Dalam pemetaan pangan yang dilakukan Pikul di empat pulau, yakni Lembata, Rote, Sabu, dan sebagian Timor, didapati lebih dari 30 jenis pangan. Sementara wilayah NTT yang lain, seperti Pulau Sumba, Pulau Flores dan sekitarnya, serta Kepulauan Alor, juga memiliki keberagaman pangan.
Harapan Kamilus sudah disambut beberapa sekolah setempat. Michael Boro Bebe, Kepala Sekolah Dasar Katolik Witihama, mengaku sudah bersepakat dengan Kamilus untuk menjadikan kebun Bayolewung sebagai tempat belajar lapangan. Ini masuk dalam materi pengembangan diri.
Selama ini, sekolah yang berusia lebih dari satu abad itu konsisten mengajarkan pangan lokal. Setiap hari Sabtu, puluhan siswinya memipih jagung. Hasilnya olahan yang oleh masyarakat setempat disebut jagung titi itu dikonsumsi bersama. Jagung titi merupakan pangan lokal yang semakin jarang dijumpai di meja makan.
Menurut Michael, dengan mengajak anak-anaknya ke kebun, hal itu akan membuka mata mereka mengenai kekayaan pangan. Tahap berikutnya adalah pengolahan pangan yang harus disesuaikan dengan tren kekinian. Tekstur dan rasa sangat menentukan.
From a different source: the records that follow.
NAD(+) biosynthesis in Blastomyces percursus

Class: Cofactor biosynthesis. Proteins placed by automatic annotation (unreviewed entries).

Sub-pathway: nicotinate D-ribonucleotide from nicotinate
Step 1 of 1: nicotinate phosphoribosyltransferase (EC 6.3.4.21). Genes: ACJ73_03045 (A0A1J9RC73)
  5-phospho-alpha-D-ribose 1-diphosphate + nicotinate + ATP + H2O = nicotinate beta-D-ribonucleotide + ADP + phosphate + diphosphate [RHEA:36163]

Sub-pathway: quinolinate from L-kynurenine
Step 1 of 3: kynurenine 3-monooxygenase (EC 1.14.13.9). Genes: BNA4 (ACJ73_06581, A0A1J9R395)
  L-kynurenine + NADPH + O2 + H(+) = 3-hydroxy-L-kynurenine + NADP(+) + H2O [RHEA:20545]
Step 2 of 3: kynureninase (EC 3.7.1.3). Genes: BNA5 (ACJ73_00733, A0A1J9QIE7)
  L-kynurenine + H2O = anthranilate + L-alanine + H(+) [RHEA:16813]
  3-hydroxy-L-kynurenine + H2O = 3-hydroxyanthranilate + L-alanine + H(+) [RHEA:25143]
Step 3 of 3: 3-hydroxyanthranilate 3,4-dioxygenase (EC 1.13.11.6). Genes: BNA1 (ACJ73_06662, A0A1J9QP75)
  3-hydroxyanthranilate + O2 = (2Z,4Z)-2-amino-3-carboxymuconate 6-semialdehyde [RHEA:17953]

Sub-pathway: nicotinate D-ribonucleotide from quinolinate
Step 1 of 1: nicotinate-nucleotide diphosphorylase (carboxylating) (EC 2.4.2.19). Genes: ACJ73_01252 (A0A1J9QFS5)
  nicotinate beta-D-ribonucleotide + CO2 + diphosphate = quinolinate + 5-phospho-alpha-D-ribose 1-diphosphate + 2 H(+) [RHEA:12733]

Sub-pathway: deamido-NAD(+) from nicotinate D-ribonucleotide
Step 1 of 1: nicotinate-nucleotide adenylyltransferase (EC 2.7.7.18); nicotinamide-nucleotide adenylyltransferase (EC 2.7.7.1). Genes: ACJ73_08082 (A0A1J9PWB3)
  nicotinate beta-D-ribonucleotide + ATP + H(+) = deamido-NAD(+) + diphosphate [RHEA:22860]
  beta-nicotinamide D-ribonucleotide + ATP + H(+) = diphosphate + NAD(+) [RHEA:21360]

Sub-pathway: NAD(+) from deamido-NAD(+) (L-Gln route)
Step 1 of 1: NAD(+) synthase (glutamine-hydrolyzing) (EC 6.3.5.1). Genes: ACJ73_03337 (A0A1J9RCC1)
  deamido-NAD(+) + L-glutamine + ATP + H2O = L-glutamate + AMP + diphosphate + NAD(+) + H(+) [RHEA:24384]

Sementara itu, Koordinator Program Voice for Climate Action Yayasan Penguatan Lingkar Belajar Komunitas Lokal (Pikul) Dina Soro mengatakan, keberadaan warung di kebun itu menunjukkan NTT tidak kekurangan pangan. Oleh karena itu, kenaikan harga beras beberapa waktu lalu yang masih terasa hingga kini, seharusnya tidak perlu terlalu dikhawatirkan.
Dalam pemetaan pangan yang dilakukan Pikul di empat pulau, yakni Lembata, Rote, Sabu, dan sebagian Timor, didapati lebih dari 30 jenis pangan. Sementara wilayah NTT yang lain, seperti Pulau Sumba, Pulau Flores dan sekitarnya, serta Kepulauan Alor, juga memiliki keberagaman pangan.
Sayangnya, kebijakan pemerintah belum memihak pada keberagaman pangan. Untuk sektor pertanian, pemerintah hanya fokus pada komoditas padi, jagung, dan kedelai. ”Kalau di NTT, justru yang paling tinggi adalah jagung kemudian umbi-umbian. Beras di pesisir ketiga,” ucapnya.
Keberadaan warung di kebun Bayolewung yang dikonsep petani itu menjadi tamparan keras bagi pemerintah. Pemerintah kerap mengampanyekan konsumsi pangan lokal, tetapi tidak didukung dengan aksi nyata yang berarti. Kamilus, bersama istri, Surat, sudah melakukan itu. Mereka memuliakan pangan lokal.